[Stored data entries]
>>
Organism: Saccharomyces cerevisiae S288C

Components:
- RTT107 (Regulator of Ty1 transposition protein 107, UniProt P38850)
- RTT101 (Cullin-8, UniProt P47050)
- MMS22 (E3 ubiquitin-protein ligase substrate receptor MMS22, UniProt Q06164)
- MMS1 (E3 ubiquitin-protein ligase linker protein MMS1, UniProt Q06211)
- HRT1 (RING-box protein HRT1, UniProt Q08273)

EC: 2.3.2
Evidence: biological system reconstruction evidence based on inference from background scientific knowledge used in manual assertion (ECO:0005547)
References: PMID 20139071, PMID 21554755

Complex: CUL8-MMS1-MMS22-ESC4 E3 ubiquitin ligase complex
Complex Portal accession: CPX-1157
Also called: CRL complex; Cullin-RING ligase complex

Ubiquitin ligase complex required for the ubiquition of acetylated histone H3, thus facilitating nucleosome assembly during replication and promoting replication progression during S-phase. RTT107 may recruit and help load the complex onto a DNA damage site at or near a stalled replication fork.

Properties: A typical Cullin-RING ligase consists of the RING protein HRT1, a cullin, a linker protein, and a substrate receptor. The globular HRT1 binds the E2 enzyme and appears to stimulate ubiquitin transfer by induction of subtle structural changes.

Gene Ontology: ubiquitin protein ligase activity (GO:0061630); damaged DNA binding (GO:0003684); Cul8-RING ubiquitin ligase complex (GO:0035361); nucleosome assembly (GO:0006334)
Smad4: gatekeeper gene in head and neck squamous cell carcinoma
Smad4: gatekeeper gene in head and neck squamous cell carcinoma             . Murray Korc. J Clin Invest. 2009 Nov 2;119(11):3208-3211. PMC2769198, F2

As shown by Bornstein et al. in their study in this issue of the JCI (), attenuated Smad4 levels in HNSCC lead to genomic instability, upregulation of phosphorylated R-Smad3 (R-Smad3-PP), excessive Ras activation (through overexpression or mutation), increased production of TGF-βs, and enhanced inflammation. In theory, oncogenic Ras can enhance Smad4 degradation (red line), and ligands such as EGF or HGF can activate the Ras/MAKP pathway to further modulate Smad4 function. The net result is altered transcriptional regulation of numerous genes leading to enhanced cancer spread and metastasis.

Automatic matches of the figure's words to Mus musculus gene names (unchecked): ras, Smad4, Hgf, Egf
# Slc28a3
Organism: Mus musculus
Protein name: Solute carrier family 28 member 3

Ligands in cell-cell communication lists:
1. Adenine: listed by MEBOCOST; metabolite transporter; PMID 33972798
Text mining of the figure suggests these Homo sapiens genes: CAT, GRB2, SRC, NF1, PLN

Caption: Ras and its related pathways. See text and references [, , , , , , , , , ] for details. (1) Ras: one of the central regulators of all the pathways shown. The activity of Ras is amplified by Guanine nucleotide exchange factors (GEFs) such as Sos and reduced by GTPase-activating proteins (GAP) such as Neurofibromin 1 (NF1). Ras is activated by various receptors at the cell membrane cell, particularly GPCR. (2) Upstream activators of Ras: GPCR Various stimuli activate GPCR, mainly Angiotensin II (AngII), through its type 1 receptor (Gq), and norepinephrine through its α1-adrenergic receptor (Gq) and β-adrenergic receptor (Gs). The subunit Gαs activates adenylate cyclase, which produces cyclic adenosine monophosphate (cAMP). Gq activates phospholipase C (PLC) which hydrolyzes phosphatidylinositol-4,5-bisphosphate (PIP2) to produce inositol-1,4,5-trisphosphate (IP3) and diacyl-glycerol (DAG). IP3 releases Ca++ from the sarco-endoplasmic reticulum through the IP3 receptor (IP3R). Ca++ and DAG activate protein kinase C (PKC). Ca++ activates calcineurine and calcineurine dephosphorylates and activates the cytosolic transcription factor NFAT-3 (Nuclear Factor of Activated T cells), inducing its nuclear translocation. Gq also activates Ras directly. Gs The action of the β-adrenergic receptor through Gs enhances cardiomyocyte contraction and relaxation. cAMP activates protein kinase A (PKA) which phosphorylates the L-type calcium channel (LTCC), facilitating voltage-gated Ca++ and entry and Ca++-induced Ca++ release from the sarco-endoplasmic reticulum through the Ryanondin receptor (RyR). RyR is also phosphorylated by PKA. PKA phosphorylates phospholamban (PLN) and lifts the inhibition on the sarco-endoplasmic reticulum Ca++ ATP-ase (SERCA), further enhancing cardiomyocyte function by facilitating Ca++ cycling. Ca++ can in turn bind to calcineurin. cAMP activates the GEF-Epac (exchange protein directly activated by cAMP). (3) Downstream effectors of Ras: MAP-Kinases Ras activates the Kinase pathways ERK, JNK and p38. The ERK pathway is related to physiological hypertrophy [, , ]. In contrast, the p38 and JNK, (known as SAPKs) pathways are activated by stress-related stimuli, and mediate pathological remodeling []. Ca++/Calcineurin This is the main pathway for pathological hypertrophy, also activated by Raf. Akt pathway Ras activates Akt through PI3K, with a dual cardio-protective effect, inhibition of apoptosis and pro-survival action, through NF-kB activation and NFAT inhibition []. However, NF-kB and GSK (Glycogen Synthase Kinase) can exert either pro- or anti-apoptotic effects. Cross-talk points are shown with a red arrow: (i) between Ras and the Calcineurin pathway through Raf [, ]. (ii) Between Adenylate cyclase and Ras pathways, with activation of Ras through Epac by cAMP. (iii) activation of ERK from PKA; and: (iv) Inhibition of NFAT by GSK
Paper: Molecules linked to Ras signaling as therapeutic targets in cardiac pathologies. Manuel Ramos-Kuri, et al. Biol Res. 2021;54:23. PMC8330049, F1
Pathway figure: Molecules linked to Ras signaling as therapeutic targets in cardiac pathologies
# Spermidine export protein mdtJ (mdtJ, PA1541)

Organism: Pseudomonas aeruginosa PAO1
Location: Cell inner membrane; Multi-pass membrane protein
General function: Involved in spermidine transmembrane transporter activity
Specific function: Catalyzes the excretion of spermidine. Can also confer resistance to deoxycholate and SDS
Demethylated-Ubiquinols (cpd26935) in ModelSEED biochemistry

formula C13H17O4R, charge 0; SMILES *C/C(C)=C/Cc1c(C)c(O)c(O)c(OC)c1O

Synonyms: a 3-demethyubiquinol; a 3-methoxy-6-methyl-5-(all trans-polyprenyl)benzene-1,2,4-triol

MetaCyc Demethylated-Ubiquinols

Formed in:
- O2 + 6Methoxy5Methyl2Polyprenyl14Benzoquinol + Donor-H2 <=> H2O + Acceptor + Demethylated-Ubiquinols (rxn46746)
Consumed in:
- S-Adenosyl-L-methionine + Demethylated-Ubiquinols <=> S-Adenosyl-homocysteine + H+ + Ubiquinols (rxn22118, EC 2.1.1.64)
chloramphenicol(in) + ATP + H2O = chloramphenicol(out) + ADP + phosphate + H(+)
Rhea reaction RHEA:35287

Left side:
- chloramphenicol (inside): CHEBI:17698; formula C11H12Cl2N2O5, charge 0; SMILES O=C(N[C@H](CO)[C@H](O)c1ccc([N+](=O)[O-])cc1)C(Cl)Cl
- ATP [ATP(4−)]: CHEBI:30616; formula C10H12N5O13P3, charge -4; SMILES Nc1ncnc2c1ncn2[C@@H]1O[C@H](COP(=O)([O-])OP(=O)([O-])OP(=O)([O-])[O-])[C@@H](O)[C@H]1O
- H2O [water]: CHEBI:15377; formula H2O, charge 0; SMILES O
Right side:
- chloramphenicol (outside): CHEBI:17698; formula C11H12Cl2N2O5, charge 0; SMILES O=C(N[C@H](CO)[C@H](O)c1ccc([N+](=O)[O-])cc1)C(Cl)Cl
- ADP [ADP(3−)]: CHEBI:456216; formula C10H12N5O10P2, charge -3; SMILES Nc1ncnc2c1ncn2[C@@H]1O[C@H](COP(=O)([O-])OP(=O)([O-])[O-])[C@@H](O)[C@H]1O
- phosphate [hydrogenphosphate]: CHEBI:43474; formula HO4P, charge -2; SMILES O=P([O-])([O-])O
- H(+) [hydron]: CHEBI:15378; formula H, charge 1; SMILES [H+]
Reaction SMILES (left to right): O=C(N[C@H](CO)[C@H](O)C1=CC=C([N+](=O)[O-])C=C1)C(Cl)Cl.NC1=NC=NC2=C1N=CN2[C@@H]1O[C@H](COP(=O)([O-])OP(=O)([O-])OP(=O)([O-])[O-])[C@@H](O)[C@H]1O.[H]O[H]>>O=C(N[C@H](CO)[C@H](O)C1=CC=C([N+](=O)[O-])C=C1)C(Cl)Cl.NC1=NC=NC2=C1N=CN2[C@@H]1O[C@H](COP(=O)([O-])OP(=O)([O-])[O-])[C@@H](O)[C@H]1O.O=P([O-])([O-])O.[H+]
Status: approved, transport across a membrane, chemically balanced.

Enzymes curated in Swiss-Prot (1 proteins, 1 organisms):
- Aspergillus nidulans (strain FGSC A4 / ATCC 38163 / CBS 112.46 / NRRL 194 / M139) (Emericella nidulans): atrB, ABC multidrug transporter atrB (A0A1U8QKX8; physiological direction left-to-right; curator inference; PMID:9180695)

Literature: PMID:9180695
<<
Look through the data above. Each line containing the word "Cullin" needs to be copied.

» RESPONSE BELOW:
- RTT101 (Cullin-8, UniProt P47050)
Also called: CRL complex; Cullin-RING ligase complex
Properties: A typical Cullin-RING ligase consists of the RING protein HRT1, a cullin, a linker protein, and a substrate receptor. The globular HRT1 binds the E2 enzyme and appears to stimulate ubiquitin transfer by induction of subtle structural changes.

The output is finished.